Answer:
a. The arrow leaves the bow at 30 m/s.
b. The maximum height of the arrow is 46 m.
Step-by-step explanation:
Hi there!
a. As the string is being stretched the arrow acquires elastic potential energy and when it is released, all the elastic potential energy of the arrow will be transformed into kinetic energy (since no energy is dissipated by friction). Then, the initial elastic potential energy (EPE) of the arrow is equal to its final kinetic energy (KE):
EPE = KE
1/2 · k · x² = 1/2 · m · v²
Where:
k = spring constant.
x = stretching distance of the string.
m = mass of the arrow.
v = speed.
The spring constant can be calculated using Hooke´s law (the force needed to stretch or compress a spring is proportional to the stretching or compressing distance (i.e: the more you compress or stretch the spring, the more force you need to apply)):
Mathematically, it is expressed as follows:
F = kx
F/x = k
Then, replacing k in the equation:
1/2 · k · x² = 1/2 · m · v²
1/2 · F/x · x² = 1/2 · m · v²
1/2 · F · x = 1/2 · m · v²
Solving for v:
F · x / m = v²
v = √(F · x / m)
v = √ (201 N · 1.3 m / 0.30 kg)
v = 30 m/s
The arrow leaves the bow at 30 m/s
b. If the arrow is shot straight up, the initial kinetic energy (or elastic potential energy) will be converted into gravitational potential energy.

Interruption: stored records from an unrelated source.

* 3-Aminopropanal <=> beta-Alanine. 3-Aminopropanal + NAD+ + H2O <=> beta-Alanine + NADH + H+ (R00904, EC 1.2.1.3). Catalysed by aldehyde dehydrogenase (NAD+): DRB89_20115, DRB89_21565, DRB89_25940, DRB89_35360, DRB89_39040.
* L-Aspartate <=> (2S)-2-Nitrobutanedioate. L-Aspartate + 3 NADPH + 3 H+ + 3 Oxygen <=> (2S)-2-Nitrobutanedioate + 3 NADP+ + 4 H2O (R12907, EC 1.14.13.248). Catalysed by L-aspartate N-monooxygenase (nitrosuccinate-forming): DRB89_06145.
* (2S)-2-Nitrobutanedioate <=> Nitrite. (2S)-2-Nitrobutanedioate <=> Fumarate + Nitrite (R12947, EC 4.3.99.5). Catalysed by nitrosuccinate lyase: pcaB (DRB89_06140).
* 8-Amino-7-(carboxyamino)nonanoate <=> Dethiobiotin. 8-Amino-7-(carboxyamino)nonanoate + ATP <=> Dethiobiotin + ADP + Orthophosphate (R12934, EC 6.3.3.3). Catalysed by dethiobiotin synthetase: DRB89_11610.
* UDP-N-acetyl-alpha-D-glucosamine <=> UDP-N-acetyl-2-amino-2-deoxy-D-glucuronate. UDP-N-acetyl-alpha-D-glucosamine + 2 NAD+ + H2O <=> UDP-N-acetyl-2-amino-2-deoxy-D-glucuronate + 2 NADH + 2 H+ (R00421, EC 1.1.1.136). Catalysed by UDP-N-acetyl-D-glucosamine dehydrogenase: DRB89_06095, DRB89_32775, DRB89_41600.
* UDP-2-acetamido-3-amino-2,3-dideoxy-alpha-D-glucuronate <=> UDP-2,3-diacetamido-2,3-dideoxy-alpha-D-glucuronate. Acetyl-CoA + UDP-2-acetamido-3-amino-2,3-dideoxy-alpha-D-glucuronate <=> CoA + UDP-2,3-diacetamido-2,3-dideoxy-alpha-D-glucuronate (R10100, EC 2.3.1.201). Catalysed by UDP-2-acetamido-3-amino-2,3-dideoxy-glucuronate N-acetyltransferase: DRB89_32760.
* Decaprenol phosphate + UDP-N-acetyl-D-glucosamine <=> GlcNAc-pyrophosphoryldecaprenol. UDP-N-acetyl-D-glucosamine + Decaprenol phosphate <=> UMP + GlcNAc-pyrophosphoryldecaprenol (R12075, EC 2.7.8.35). Catalysed by UDP-GlcNAc:undecaprenyl-phosphate/decaprenyl-phosphate GlcNAc-1-phosphate transferase: DRB89_01515.
* 1D-myo-Inositol 3-phosphate <=> myo-Inositol. 1D-myo-Inositol 3-phosphate + H2O <=> myo-Inositol + Orthophosphate (R01187, EC 3.1.3.25). Catalysed by myo-inositol-1(or 4)-monophosphatase: DRB89_29170.
* L-Tyrosine <=> 3,4-Dihydroxy-L-phenylalanine. L-Tyrosine + Oxygen <=> 3,4-Dihydroxy-L-phenylalanine + H2O (R00731, EC 1.14.18.1). Catalysed by tyrosinase: DRB89_21075, DRB89_28755.
* L-Arginine <=> Guanidinoacetate. L-Arginine + Glycine <=> L-Ornithine + Guanidinoacetate (R00565, EC 2.1.4.1). Catalysed by glycine amidinotransferase: DRB89_14660.
* 1-Acyl-sn-glycerol 3-phosphate <=> Phosphatidate. Phosphatidate + CoA <=> 1-Acyl-sn-glycerol 3-phosphate + Acyl-CoA (R02241, EC 2.3.1.51). Catalysed by 1-acyl-sn-glycerol-3-phosphate acyltransferase: DRB89_02490, DRB89_05145, DRB89_23875, DRB89_37750.
* 2-Hydroxy-5-methyl-1-naphthoate <=> 2,7-Dihydroxy-5-methyl-1-naphthoate. 2-Hydroxy-5-methyl-1-naphthoate + 2 Reduced ferredoxin + 2 H+ + Oxygen <=> 2,7-Dihydroxy-5-methyl-1-naphthoate + 2 Oxidized ferredoxin + H2O (R10796, EC 1.14.15.31). Catalysed by 2-hydroxy-5-methyl-1-naphthoate 7-hydroxylase: DRB89_10470, DRB89_24350, DRB89_33495.
* cis-4-Hydroxy-D-proline <=> 1-Pyrroline-4-hydroxy-2-carboxylate. cis-4-Hydroxy-D-proline + Acceptor <=> 1-Pyrroline-4-hydroxy-2-carboxylate + Reduced acceptor (R11428, EC 1.5.99.-). Catalysed by D-hydroxyproline dehydrogenase subunit beta: DRB89_16870.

At the maximum height, the kinetic energy of the arrow is zero (v = 0, KE = 0) meaning that all the initial kinetic energy of the arrow was converted into gravitational potential energy (PE). Then, the final potential energy has to be equal to the initial kinetic energy because the total energy is conserved (i.e. it remains constant).
PE = KE
m · g · h = 1/2 · m · v²
Where:
g = acceleration due to gravity (9.8 m/s²)
h = height.
Solving for h:
h = 1/2 · v²/g
h = 1/2 · (30 m/s)² / 9.8 m/s²
h = 46 m (44 m without rounding the velocity).
The maximum height of the arrow is 46 m.